Extracted entries section start

Pantothenate and CoA biosynthesis - Nitratidesulfovibrio vulgaris Miyazaki F
KEGG pathway dvm00770
Organism: Nitratidesulfovibrio vulgaris Miyazaki F (Prokaryotes > Bacteria > Thermodesulfobacteriota > Nitratidesulfovibrio)
Class: Metabolism > Metabolism of cofactors and vitamins

Pantothenate biosynthesis, valine/L-aspartate => pantothenate (module M00119, partly present):
Step 1: L-Valine <=> 3-Methyl-2-oxobutanoic acid. L-Valine + 2-Oxoglutarate <=> 3-Methyl-2-oxobutanoic acid + L-Glutamate (R01214, EC 2.6.1.42). Catalysed by branched-chain amino acid aminotransferase: DvMF_2383, DvMF_2268.
Step 2: 3-Methyl-2-oxobutanoic acid => 2-Dehydropantoate. 5,10-Methylenetetrahydrofolate + 3-Methyl-2-oxobutanoic acid + H2O <=> Tetrahydrofolate + 2-Dehydropantoate (R01226, EC 2.1.2.11). Catalysed by 3-methyl-2-oxobutanoate hydroxymethyltransferase: DvMF_2949.
Step 3: 2-Dehydropantoate <=> (R)-Pantoate. Reaction R02472. No gene of this genome is placed on this step.
Step 4: New starting compound: L-Aspartate => beta-Alanine. Reaction R00489. No gene of this genome is placed on this step.
Step 5: (R)-Pantoate + beta-Alanine => Pantothenate. ATP + (R)-Pantoate + beta-Alanine <=> AMP + Diphosphate + Pantothenate (R02473, EC 6.3.2.1). Catalysed by pantoate--beta-alanine ligase: DvMF_2942.

Further reactions:
D-4'-Phosphopantothenate => (R)-4'-Phosphopantothenoyl-L-cysteine. CTP + D-4'-Phosphopantothenate + L-Cysteine <=> CMP + Diphosphate + (R)-4'-Phosphopantothenoyl-L-cysteine (R04231, EC 6.3.2.5). Catalysed by phosphopantothenoylcysteine decarboxylase / phosphopantothenate---cysteine ligase: DvMF_2051.
(R)-4'-Phosphopantothenoyl-L-cysteine => Pantetheine 4'-phosphate. (R)-4'-Phosphopantothenoyl-L-cysteine <=> Pantetheine 4'-phosphate + CO2 (R03269, EC 4.1.1.36). Catalysed by phosphopantothenoylcysteine decarboxylase / phosphopantothenate---cysteine ligase: DvMF_2051.
Pantetheine 4'-phosphate <=> Dephospho-CoA. ATP + Pantetheine 4'-phosphate <=> Diphosphate + Dephospho-CoA (R03035, EC 2.7.7.3). Catalysed by pantetheine-phosphate adenylyltransferase: DvMF_0173.
Pantothenate => D-4'-Phosphopantothenate. ATP + Pantothenate <=> ADP + D-4'-Phosphopantothenate (R03018, EC 2.7.1.33). Catalysed by type III pantothenate kinase: DvMF_1811.
3-Aminopropanal => beta-Alanine. 3-Aminopropanal + NAD+ + H2O <=> beta-Alanine + NADH + H+ (R00904, EC 1.2.1.3). Catalysed by aldehyde dehydrogenase (NAD+): DvMF_2633.
Pantetheine 4'-phosphate <=> Dephospho-CoA. Dephospho-CoA + H2O <=> Pantetheine 4'-phosphate + AMP (R03036, EC 3.6.1.9). Catalysed by nucleoside triphosphate diphosphatase: DvMF_3078.
CoA + Apo-[acyl-carrier protein] => Acyl-carrier protein + Adenosine 3',5'-bisphosphate. CoA + Apo-[acyl-carrier protein] <=> Adenosine 3',5'-bisphosphate + Acyl-carrier protein (R01625, EC 2.7.8.7). Catalysed by holo-[acyl-carrier protein] synthase: DvMF_0280.
Pyruvate => (S)-2-Acetolactate. (S)-2-Acetolactate + CO2 <=> 2 Pyruvate (R00226, EC 2.2.1.6). Catalysed by acetolactate synthase I/II/III large subunit: DvMF_0153, DvMF_1883; acetolactate synthase I/III small subunit: DvMF_0154, DvMF_2624, DvMF_1882.
(S)-2-Acetolactate => (R)-2,3-Dihydroxy-3-methylbutanoate. (R)-2,3-Dihydroxy-3-methylbutanoate + NADP+ <=> (S)-2-Acetolactate + NADPH + H+ (R04439, EC 1.1.1.86). Catalysed by ketol-acid reductoisomerase: DvMF_0155.
(R)-2,3-Dihydroxy-3-methylbutanoate => 3-Methyl-2-oxobutanoic acid. (R)-2,3-Dihydroxy-3-methylbutanoate <=> 3-Methyl-2-oxobutanoic acid + H2O (R04441, EC 4.2.1.9). Catalysed by dihydroxy-acid dehydratase: DvMF_2034.
Pantetheine => Pantetheine 4'-phosphate. ATP + Pantetheine <=> ADP + Pantetheine 4'-phosphate (R02971, EC 2.7.1.33). Catalysed by type III pantothenate kinase: DvMF_1811.
N-((R)-Pantothenoyl)-L-cysteine => (R)-4'-Phosphopantothenoyl-L-cysteine. ATP + N-((R)-Pantothenoyl)-L-cysteine <=> ADP + (R)-4'-Phosphopantothenoyl-L-cysteine (R04391, EC 2.7.1.33). Catalysed by type III pantothenate kinase: DvMF_1811.

Modules complete in this genome:
Valine/isoleucine biosynthesis, pyruvate => valine / 2-oxobutanoate => isoleucine (M00019)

Extracted entries section end

#### Task description:
Across the data above, how many lines include the word "synthase"? Give only the number.

#### Result for this exercise:
2